*** Opening of DATASET ***

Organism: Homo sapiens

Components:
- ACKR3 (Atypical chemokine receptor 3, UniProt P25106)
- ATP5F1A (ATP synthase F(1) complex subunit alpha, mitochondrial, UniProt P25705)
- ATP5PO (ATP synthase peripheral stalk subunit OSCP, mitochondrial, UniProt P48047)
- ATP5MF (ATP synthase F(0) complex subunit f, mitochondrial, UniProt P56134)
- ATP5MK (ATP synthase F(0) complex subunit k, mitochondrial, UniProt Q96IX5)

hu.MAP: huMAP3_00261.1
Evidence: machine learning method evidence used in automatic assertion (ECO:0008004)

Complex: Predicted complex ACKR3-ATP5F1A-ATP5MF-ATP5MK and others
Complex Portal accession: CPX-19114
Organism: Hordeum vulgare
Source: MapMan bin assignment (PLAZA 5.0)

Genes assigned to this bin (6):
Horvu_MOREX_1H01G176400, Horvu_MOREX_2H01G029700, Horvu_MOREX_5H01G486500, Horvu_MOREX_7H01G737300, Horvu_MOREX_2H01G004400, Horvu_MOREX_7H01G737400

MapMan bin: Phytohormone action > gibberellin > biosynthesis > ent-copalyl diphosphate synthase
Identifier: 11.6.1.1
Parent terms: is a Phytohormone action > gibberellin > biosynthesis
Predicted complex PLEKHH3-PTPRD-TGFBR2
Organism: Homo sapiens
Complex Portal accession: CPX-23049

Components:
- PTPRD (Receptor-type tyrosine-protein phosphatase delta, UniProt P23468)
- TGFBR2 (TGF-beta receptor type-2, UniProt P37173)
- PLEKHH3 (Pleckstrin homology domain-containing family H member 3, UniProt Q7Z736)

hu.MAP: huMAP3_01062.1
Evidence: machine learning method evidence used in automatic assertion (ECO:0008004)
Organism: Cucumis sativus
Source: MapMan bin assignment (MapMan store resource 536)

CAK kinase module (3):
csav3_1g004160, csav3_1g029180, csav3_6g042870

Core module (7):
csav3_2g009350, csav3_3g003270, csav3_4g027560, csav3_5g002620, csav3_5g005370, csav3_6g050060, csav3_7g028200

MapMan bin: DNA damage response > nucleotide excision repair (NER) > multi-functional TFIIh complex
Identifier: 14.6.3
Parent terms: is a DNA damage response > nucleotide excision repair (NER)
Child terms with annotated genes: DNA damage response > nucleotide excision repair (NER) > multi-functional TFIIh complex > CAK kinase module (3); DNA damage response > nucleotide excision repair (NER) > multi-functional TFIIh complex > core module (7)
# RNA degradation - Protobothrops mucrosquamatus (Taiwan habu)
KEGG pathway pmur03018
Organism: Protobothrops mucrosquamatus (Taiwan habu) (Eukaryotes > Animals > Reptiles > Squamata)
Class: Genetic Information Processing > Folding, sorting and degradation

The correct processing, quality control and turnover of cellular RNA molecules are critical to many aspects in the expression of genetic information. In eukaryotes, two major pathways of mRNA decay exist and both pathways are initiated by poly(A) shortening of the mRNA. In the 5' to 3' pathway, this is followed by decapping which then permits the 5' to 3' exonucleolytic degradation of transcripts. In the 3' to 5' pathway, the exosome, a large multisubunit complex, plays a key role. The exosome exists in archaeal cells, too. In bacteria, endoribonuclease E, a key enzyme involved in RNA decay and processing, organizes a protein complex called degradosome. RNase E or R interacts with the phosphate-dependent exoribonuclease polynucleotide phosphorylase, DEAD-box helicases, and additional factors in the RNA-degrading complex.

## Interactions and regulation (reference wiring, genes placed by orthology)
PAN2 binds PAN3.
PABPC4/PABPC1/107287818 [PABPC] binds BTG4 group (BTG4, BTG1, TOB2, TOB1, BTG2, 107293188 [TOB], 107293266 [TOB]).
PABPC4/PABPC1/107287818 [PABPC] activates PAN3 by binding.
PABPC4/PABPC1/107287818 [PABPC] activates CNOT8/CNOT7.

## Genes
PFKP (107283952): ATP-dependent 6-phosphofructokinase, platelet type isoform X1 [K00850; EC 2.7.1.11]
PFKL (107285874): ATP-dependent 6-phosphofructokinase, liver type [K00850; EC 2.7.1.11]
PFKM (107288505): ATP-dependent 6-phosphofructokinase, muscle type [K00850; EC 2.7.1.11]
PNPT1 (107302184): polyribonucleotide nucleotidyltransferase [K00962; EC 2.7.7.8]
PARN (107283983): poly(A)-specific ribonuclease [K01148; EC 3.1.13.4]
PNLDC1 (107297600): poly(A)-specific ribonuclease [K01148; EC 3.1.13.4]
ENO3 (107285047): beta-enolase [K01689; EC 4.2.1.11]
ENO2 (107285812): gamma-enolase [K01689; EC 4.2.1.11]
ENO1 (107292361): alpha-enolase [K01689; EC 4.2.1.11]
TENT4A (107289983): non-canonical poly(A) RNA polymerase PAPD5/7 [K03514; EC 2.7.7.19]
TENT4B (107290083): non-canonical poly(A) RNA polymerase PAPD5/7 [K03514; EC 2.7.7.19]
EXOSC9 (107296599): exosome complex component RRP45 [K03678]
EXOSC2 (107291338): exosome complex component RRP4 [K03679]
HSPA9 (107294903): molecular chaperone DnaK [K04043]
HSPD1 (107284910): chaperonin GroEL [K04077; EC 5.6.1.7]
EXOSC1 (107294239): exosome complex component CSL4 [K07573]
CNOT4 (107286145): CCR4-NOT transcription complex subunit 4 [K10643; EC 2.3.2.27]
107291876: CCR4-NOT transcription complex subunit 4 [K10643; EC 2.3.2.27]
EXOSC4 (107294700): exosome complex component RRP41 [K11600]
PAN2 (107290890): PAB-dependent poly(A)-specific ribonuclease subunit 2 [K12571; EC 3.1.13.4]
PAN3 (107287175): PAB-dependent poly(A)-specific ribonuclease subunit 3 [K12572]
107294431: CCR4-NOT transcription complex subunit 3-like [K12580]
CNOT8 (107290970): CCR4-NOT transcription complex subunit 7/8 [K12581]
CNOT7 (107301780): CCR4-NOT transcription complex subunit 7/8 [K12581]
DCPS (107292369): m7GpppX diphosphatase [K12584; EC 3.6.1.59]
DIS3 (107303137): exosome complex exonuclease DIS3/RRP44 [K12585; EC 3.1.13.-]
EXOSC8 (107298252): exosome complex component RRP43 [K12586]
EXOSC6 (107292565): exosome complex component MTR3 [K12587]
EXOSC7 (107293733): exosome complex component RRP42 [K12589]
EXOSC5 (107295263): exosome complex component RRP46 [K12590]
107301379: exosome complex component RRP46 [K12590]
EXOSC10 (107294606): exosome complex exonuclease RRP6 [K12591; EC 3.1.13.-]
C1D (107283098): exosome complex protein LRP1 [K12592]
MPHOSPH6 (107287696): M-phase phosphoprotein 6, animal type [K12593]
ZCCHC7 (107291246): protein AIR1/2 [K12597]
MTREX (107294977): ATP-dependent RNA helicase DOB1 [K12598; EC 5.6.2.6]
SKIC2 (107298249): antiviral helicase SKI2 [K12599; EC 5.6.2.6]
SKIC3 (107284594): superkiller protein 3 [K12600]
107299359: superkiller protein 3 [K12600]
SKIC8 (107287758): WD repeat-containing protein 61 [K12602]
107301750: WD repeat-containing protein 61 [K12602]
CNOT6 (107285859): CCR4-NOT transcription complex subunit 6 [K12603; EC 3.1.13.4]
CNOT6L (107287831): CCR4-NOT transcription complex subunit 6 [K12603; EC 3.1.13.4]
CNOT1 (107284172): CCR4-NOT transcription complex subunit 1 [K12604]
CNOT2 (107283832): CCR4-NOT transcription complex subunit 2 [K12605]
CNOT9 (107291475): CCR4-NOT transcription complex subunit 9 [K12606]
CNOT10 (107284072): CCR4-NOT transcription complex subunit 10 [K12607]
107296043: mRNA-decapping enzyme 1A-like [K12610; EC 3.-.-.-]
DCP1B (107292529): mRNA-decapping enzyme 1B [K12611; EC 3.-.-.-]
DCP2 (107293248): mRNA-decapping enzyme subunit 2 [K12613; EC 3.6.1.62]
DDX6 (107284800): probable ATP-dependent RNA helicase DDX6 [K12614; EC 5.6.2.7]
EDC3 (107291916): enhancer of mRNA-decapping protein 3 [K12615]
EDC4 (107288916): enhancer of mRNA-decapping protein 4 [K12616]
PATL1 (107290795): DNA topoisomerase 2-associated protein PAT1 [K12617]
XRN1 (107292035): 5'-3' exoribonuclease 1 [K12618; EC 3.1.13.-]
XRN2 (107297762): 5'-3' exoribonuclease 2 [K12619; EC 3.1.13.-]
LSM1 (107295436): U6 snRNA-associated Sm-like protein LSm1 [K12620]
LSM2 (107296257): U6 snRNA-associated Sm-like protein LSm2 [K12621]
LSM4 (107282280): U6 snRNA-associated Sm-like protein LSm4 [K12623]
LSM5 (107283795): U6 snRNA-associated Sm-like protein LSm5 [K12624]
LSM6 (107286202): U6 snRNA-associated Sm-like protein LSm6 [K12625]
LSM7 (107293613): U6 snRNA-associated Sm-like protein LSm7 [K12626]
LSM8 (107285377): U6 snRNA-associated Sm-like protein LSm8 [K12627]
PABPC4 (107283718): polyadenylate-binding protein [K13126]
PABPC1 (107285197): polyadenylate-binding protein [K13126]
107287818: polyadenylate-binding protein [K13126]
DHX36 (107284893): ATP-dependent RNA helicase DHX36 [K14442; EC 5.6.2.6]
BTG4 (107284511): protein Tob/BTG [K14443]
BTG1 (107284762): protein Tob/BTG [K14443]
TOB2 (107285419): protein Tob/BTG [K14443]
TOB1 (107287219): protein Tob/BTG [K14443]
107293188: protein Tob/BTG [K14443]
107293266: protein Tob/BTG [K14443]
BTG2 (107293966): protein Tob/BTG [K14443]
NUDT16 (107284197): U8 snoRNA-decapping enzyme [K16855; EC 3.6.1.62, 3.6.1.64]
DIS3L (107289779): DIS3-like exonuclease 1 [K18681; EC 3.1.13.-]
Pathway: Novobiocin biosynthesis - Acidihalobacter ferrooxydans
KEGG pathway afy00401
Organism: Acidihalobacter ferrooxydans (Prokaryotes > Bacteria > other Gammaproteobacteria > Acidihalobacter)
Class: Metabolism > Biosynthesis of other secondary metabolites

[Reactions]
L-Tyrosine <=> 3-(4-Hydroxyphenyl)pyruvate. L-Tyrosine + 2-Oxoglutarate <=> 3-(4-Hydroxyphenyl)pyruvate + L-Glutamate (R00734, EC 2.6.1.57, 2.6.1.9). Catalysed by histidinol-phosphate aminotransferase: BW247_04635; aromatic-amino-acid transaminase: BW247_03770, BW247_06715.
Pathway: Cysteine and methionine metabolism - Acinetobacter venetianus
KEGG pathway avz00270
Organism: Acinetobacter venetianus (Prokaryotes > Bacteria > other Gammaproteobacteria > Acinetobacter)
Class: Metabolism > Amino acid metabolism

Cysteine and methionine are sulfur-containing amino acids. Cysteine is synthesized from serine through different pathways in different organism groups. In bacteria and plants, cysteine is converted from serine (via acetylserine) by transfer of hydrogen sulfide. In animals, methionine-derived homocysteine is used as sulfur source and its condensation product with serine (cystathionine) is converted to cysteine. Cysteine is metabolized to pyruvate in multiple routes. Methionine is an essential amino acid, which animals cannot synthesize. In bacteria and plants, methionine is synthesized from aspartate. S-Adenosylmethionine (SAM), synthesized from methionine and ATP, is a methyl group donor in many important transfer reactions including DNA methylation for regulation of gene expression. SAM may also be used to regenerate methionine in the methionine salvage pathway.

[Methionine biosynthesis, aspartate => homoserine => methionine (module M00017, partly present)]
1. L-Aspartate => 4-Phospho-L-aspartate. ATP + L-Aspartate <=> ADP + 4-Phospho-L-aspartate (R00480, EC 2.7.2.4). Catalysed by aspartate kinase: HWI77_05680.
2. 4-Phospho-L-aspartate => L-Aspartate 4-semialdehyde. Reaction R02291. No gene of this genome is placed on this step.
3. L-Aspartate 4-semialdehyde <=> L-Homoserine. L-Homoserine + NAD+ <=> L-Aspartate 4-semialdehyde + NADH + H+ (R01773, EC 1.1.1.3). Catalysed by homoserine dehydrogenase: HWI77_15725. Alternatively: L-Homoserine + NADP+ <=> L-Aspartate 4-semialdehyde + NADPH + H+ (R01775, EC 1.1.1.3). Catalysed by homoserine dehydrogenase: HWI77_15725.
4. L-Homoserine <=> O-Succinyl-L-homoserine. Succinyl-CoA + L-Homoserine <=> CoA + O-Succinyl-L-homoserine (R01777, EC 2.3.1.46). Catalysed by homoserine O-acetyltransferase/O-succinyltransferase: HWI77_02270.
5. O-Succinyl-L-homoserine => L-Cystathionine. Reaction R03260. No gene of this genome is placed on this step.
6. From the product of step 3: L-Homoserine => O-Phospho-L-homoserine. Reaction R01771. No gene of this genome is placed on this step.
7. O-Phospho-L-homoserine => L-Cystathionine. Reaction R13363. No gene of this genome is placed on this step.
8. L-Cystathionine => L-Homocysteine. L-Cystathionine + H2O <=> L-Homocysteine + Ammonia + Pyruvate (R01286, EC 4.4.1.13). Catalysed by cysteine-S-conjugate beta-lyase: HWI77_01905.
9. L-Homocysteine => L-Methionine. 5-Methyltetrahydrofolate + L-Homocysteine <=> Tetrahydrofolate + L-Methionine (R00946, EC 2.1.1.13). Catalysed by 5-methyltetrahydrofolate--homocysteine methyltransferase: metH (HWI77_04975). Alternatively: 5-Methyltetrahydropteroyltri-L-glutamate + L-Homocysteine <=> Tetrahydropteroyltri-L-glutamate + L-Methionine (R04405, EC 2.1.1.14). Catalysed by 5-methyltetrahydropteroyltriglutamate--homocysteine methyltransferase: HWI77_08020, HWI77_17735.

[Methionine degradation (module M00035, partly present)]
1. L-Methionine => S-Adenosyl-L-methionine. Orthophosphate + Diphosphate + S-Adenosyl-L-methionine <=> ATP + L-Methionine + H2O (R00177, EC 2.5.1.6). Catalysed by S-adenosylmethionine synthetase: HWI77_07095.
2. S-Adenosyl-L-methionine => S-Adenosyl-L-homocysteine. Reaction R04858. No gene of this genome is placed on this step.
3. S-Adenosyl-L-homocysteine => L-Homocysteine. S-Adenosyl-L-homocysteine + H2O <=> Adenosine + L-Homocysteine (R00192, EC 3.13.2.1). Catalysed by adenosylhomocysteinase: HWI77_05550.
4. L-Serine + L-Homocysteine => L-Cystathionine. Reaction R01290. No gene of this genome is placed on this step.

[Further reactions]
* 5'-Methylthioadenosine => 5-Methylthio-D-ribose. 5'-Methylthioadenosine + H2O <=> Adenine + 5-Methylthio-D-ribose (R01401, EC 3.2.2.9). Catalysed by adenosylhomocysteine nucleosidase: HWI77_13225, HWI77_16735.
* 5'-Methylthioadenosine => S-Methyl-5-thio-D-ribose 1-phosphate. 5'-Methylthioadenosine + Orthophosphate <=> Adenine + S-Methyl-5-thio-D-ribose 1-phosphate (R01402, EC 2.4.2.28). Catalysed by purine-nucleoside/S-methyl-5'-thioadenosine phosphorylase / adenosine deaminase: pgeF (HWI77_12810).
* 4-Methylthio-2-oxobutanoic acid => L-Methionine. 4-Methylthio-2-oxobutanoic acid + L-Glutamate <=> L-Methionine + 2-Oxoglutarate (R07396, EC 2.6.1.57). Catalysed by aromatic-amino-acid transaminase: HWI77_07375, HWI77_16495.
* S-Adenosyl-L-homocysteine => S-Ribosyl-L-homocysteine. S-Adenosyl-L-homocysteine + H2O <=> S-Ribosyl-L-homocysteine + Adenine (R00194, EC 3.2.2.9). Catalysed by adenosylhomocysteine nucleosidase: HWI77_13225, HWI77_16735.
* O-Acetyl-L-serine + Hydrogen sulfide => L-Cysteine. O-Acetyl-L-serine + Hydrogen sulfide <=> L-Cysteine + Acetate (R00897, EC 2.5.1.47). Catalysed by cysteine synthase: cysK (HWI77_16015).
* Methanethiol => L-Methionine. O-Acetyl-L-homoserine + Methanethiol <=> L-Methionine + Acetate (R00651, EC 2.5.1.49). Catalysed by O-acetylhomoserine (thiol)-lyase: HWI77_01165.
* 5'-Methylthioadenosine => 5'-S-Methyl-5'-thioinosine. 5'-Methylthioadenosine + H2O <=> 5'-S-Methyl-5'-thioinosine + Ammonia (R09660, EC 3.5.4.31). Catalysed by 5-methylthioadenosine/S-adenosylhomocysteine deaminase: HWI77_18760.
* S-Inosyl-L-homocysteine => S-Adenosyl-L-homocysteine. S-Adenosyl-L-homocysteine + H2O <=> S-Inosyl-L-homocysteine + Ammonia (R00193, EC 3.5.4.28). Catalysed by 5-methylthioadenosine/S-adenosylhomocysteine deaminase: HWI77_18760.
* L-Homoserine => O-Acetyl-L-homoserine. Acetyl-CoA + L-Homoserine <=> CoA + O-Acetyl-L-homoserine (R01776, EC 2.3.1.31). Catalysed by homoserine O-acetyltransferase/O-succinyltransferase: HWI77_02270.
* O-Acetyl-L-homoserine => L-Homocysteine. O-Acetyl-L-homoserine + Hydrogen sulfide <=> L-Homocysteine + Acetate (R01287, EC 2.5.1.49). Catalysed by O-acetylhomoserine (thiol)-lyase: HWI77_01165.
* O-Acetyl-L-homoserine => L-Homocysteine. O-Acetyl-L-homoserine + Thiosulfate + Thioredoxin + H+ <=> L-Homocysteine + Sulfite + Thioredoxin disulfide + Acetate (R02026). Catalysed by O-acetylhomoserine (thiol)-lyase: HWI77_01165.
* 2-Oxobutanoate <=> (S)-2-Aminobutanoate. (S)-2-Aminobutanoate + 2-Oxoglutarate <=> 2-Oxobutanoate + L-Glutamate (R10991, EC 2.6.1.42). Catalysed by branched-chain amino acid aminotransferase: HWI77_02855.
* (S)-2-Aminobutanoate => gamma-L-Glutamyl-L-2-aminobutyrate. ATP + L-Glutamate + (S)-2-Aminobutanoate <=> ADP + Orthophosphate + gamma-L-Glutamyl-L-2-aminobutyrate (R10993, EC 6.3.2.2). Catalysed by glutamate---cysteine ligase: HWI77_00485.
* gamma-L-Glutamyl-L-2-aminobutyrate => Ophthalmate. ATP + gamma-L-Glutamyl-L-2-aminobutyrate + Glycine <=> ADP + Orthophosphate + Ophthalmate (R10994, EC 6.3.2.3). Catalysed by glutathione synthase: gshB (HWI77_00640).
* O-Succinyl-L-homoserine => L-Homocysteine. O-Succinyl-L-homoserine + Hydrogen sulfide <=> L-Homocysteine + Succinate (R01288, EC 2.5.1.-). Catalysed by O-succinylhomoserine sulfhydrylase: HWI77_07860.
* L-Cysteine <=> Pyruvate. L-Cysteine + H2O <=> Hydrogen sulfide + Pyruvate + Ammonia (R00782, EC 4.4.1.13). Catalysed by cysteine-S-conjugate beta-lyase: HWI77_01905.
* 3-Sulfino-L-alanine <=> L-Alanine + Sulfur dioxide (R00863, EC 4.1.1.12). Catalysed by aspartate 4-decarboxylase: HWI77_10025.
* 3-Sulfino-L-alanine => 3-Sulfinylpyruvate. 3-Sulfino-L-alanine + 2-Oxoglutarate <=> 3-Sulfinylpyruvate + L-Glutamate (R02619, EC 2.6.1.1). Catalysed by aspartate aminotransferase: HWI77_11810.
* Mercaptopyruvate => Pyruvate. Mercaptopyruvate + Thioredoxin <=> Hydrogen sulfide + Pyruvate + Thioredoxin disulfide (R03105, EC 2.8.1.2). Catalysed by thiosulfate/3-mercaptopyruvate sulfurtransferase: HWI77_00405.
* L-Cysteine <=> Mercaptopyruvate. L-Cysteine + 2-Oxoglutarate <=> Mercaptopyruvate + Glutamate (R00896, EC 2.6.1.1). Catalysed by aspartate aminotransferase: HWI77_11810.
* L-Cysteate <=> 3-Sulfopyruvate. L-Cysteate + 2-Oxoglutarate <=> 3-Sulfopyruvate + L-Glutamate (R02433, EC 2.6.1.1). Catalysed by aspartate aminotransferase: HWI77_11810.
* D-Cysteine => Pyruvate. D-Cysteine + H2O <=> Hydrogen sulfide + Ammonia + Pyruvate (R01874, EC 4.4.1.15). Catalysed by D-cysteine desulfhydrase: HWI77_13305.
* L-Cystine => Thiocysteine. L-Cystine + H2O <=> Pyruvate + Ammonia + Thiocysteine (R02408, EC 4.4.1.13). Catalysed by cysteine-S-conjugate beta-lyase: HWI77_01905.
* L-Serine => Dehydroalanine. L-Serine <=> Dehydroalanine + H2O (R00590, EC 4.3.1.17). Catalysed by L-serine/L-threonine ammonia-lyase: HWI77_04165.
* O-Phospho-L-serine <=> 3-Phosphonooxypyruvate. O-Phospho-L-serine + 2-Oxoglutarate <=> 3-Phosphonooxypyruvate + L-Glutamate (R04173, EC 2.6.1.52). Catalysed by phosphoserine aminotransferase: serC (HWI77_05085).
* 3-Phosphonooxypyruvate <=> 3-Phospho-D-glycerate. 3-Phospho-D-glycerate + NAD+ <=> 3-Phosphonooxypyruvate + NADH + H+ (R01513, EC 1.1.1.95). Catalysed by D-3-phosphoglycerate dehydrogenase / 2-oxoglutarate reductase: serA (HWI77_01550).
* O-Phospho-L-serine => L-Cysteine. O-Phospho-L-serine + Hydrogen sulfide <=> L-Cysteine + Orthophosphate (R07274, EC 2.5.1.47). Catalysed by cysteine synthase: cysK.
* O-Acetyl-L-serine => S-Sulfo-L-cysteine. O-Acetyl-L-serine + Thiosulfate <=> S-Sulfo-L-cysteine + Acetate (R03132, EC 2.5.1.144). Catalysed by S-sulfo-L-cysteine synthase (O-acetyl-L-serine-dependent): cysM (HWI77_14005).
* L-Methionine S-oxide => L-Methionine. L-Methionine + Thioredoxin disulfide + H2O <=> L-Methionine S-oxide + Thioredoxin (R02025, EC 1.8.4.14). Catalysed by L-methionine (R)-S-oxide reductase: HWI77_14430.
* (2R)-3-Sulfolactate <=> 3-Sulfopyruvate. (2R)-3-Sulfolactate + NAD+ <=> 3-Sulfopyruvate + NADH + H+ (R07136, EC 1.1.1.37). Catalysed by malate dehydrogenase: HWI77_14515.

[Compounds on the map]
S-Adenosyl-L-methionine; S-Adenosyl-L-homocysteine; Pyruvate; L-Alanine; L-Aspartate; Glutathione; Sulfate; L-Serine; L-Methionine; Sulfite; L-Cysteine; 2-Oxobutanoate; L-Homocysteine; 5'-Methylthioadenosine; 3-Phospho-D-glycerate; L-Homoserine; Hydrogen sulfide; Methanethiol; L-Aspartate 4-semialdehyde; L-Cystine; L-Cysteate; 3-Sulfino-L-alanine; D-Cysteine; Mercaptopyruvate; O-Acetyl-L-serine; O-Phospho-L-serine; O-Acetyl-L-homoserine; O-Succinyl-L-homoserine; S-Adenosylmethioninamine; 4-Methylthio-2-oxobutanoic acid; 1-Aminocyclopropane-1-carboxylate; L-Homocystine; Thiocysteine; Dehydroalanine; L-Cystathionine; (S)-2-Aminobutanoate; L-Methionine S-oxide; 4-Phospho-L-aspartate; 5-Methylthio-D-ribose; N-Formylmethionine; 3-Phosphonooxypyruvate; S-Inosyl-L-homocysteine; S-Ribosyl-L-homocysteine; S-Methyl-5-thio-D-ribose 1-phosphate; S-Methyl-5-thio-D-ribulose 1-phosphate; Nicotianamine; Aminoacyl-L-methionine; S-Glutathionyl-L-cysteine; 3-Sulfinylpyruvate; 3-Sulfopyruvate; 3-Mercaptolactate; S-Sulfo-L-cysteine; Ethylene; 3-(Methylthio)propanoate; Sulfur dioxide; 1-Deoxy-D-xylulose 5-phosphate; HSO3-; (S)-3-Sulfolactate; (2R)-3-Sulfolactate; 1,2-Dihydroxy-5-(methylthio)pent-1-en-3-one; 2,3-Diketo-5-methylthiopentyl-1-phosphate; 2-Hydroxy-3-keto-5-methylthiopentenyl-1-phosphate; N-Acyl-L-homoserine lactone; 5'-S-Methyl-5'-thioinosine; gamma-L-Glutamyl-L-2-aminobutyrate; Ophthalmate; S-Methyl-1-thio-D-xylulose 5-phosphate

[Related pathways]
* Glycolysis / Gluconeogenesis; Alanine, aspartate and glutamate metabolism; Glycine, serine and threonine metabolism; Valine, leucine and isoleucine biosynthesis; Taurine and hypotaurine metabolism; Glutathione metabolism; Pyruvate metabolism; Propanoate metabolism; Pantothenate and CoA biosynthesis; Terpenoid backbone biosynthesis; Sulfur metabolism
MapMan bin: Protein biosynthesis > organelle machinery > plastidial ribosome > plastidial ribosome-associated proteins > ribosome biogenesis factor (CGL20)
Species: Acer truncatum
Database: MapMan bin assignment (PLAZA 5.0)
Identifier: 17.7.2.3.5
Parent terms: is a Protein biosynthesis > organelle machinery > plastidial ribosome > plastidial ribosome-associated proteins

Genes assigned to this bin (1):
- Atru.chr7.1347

*** Close of DATASET ***

**DIRECTIONS FOR THIS TASK**
Transcribe, exactly and without additions, the lines of the records above, beginning with the line that contains "PABPC4/PABPC1/107287818 [PABPC] activates PAN3" and ending with the line that contains "TENT4B (107290083): non-canonical", both included.

**ANSWER TO THE EXERCISE**
PABPC4/PABPC1/107287818 [PABPC] activates PAN3 by binding.
PABPC4/PABPC1/107287818 [PABPC] activates CNOT8/CNOT7.

## Genes
PFKP (107283952): ATP-dependent 6-phosphofructokinase, platelet type isoform X1 [K00850; EC 2.7.1.11]
PFKL (107285874): ATP-dependent 6-phosphofructokinase, liver type [K00850; EC 2.7.1.11]
PFKM (107288505): ATP-dependent 6-phosphofructokinase, muscle type [K00850; EC 2.7.1.11]
PNPT1 (107302184): polyribonucleotide nucleotidyltransferase [K00962; EC 2.7.7.8]
PARN (107283983): poly(A)-specific ribonuclease [K01148; EC 3.1.13.4]
PNLDC1 (107297600): poly(A)-specific ribonuclease [K01148; EC 3.1.13.4]
ENO3 (107285047): beta-enolase [K01689; EC 4.2.1.11]
ENO2 (107285812): gamma-enolase [K01689; EC 4.2.1.11]
ENO1 (107292361): alpha-enolase [K01689; EC 4.2.1.11]
TENT4A (107289983): non-canonical poly(A) RNA polymerase PAPD5/7 [K03514; EC 2.7.7.19]
TENT4B (107290083): non-canonical poly(A) RNA polymerase PAPD5/7 [K03514; EC 2.7.7.19]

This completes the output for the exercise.